Large-scale social restrictions or LSSR (Pembatasan Sosial Berskala Besar or PSBB) was a health and public movement restriction issued by the Indonesian government in response to prevent the COVID-19 pandemic from spreading. The restrictions were implemented by local government with the approval of the Ministry of Health. It includes measures such as closing public places, schools, restricting public transport, and limiting travel from and to the restricted areas. On 7 January 2021, the Ministry of Home Affairs decreed the rename of the measure in Java and Bali into the Community Activities Restrictions Enforcement or CARE.

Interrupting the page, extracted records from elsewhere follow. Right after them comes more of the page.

MapMan bin: Amino acid metabolism > biosynthesis > serine family > non-photorespiratory serine > phosphoglycerate dehydrogenase
Species: Trochodendron aralioides
Database: MapMan bin assignment (PLAZA 5.0)
Identifier: 4.1.4.1.1
Parent terms: is a Amino acid metabolism > biosynthesis > serine family > non-photorespiratory serine

Genes assigned to this bin (4):
TAR628G1272, TAR376G0255, TAR625G1204, TAR077G0001
Organism: Agromyces seonyuensis. Proteins placed by automatic annotation (unreviewed entries).

Sub-pathway: menaquinol from 1,4-dihydroxy-2-naphthoate
Step 1 of 2: 1,4-dihydroxy-2-naphthoate polyprenyltransferase (EC 2.5.1.74). Genes: menA (GB864_05900, A0A6I4NY50)
  an all-trans-polyprenyl diphosphate + 1,4-dihydroxy-2-naphthoate + H(+) = a 2-demethylmenaquinol + CO2 + diphosphate [RHEA:26478]
Step 2 of 2: demethylmenaquinone methyltransferase (EC 2.1.1.163). Genes: menG (GB864_16985, A0A6I4P8I7)
  a 2-demethylmenaquinol + S-adenosyl-L-methionine = a menaquinol + S-adenosyl-L-homocysteine + H(+) [RHEA:42640]

Not placed at a step:
Member: o-succinylbenzoate synthase (EC 4.2.1.113). Genes: menC (GB864_05860, A0A6I4P453)
  (1R,6R)-6-hydroxy-2-succinyl-cyclohexa-2,4-diene-1-carboxylate = 2-succinylbenzoate + H2O [RHEA:10196]
Member: 1,4-dihydroxy-2-naphthoyl-CoA synthase (EC 4.1.3.36). Genes: menB (GB864_05890, A0A6I4NUW1)
  2-succinylbenzoyl-CoA + H(+) = 1,4-dihydroxy-2-naphthoyl-CoA + H2O [RHEA:26562]
Other members. Genes: menC (GB864_17795, A0A6I4P5P4)

Pathway: menaquinone biosynthesis (quinol/quinone metabolism) in Agromyces seonyuensis.
Menaquinone biosynthesis in Pseudomonas alkylphenolica

Class: Quinol/quinone metabolism. Proteins placed by automatic annotation (unreviewed entries).

Sub-pathway: menaquinol from 1,4-dihydroxy-2-naphthoate
Step 2 of 2: demethylmenaquinone methyltransferase (EC 2.1.1.163); 2-methoxy-6-polyprenyl-1,4-benzoquinol methylase (EC 2.1.1.201). Genes: ubiE (GPJ81_24200, A0A077FFM0)
  a 2-demethylmenaquinol + S-adenosyl-L-methionine = a menaquinol + S-adenosyl-L-homocysteine + H(+) [RHEA:42640]
  a 2-methoxy-6-(all-trans-polyprenyl)benzene-1,4-diol + S-adenosyl-L-methionine = a 5-methoxy-2-methyl-3-(all-trans-polyprenyl)benzene-1,4-diol + S-adenosyl-L-homocysteine + H(+) [RHEA:28286]
Organism: Nonomuraea rhodomycinica. Proteins placed by automatic annotation (unreviewed entries).

Sub-pathway: menaquinol from 1,4-dihydroxy-2-naphthoate
Step 1 of 2: 1,4-dihydroxy-2-naphthoate polyprenyltransferase (EC 2.5.1.74). Genes: menA (HT134_10135, A0A7Y6IMJ8)
  an all-trans-polyprenyl diphosphate + 1,4-dihydroxy-2-naphthoate + H(+) = a 2-demethylmenaquinol + CO2 + diphosphate [RHEA:26478]
Step 2 of 2: demethylmenaquinone methyltransferase (EC 2.1.1.163). Genes: menG (HT134_32650, A0A7Y6IUW8)
  a 2-demethylmenaquinol + S-adenosyl-L-methionine = a menaquinol + S-adenosyl-L-homocysteine + H(+) [RHEA:42640]

Not placed at a step:
Member: o-succinylbenzoate synthase (EC 4.2.1.113). Genes: menC (HT134_01665, A0A7Y6M882)
  (1R,6R)-6-hydroxy-2-succinyl-cyclohexa-2,4-diene-1-carboxylate = 2-succinylbenzoate + H2O [RHEA:10196]
Member: 2-succinyl-5-enolpyruvyl-6-hydroxy-3-cyclohexene-1-carboxylic-acid synthase (EC 2.2.1.9). Genes: menD (HT134_01660, A0A7Y6M8R1)
  isochorismate + 2-oxoglutarate + H(+) = 5-enolpyruvoyl-6-hydroxy-2-succinyl-cyclohex-3-ene-1-carboxylate + CO2 [RHEA:25593]
Member: 1,4-dihydroxy-2-naphthoyl-CoA synthase (EC 4.1.3.36). Genes: menB (HT134_31745, A0A7Y6IUT8)
  2-succinylbenzoyl-CoA + H(+) = 1,4-dihydroxy-2-naphthoyl-CoA + H2O [RHEA:26562]
Other members. Genes: menC (HT134_02390, A0A7Y6IL85), menC (HT134_33435, A0A7Y6IV65), menC (HT134_42120, A0A7Y6IYG1)

Pathway: menaquinone biosynthesis (quinol/quinone metabolism) in Nonomuraea rhodomycinica.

On 30 December 2022, the government revoked the policy and lifted the restrictions in all regions in the country.

== Background ==
The first cases of COVID-19 were confirmed in Indonesia on 2 March 2020, when two residents of Depok, West Java tested positive for the virus. On 15 March, with 117 confirmed cases, President Joko Widodo had called for Indonesians to exercise social distancing measures, with some regional leaders in Jakarta, Banten and West Java had already closed down schools and places of gathering. In a statement the following day, he said he was not going for a full lockdown and lightly criticised regional leaders who tried or proposed to implement lockdown. On 26 March, Dedy Yon Supriyono, mayor of the city of Tegal, Central Java had announced that the city would be implementing a local lockdown measure, closing off multiple access points to and from the city, supposed to be the first city to do so in the country. But Central Java governor Ganjar Pranowo revealed that only the area around city square would be targeted, as the central government had not allowed a city-wide lockdown measure.

== Legal basis ==
On 31 March 2020, Jokowi signed into law Government Regulation No. 21/2020, which regulated large-scale social restrictions, allowing regional governments to restrict the movement of people and goods in and out of their respective localities provided they had received permission from the relevant ministry (in this case the Ministry of Health, under Terawan Agus Putranto). The law also defined a "minimal" restriction as including school and work holidays, limitations on physical worship, and limitations on public gatherings. At the same time, Presidential Decision 11/2020 was also signed, declaring a national disaster. Both laws were based on the Law No. 6 of 2018 on Medical Quarantines, which had provisions for LSSR.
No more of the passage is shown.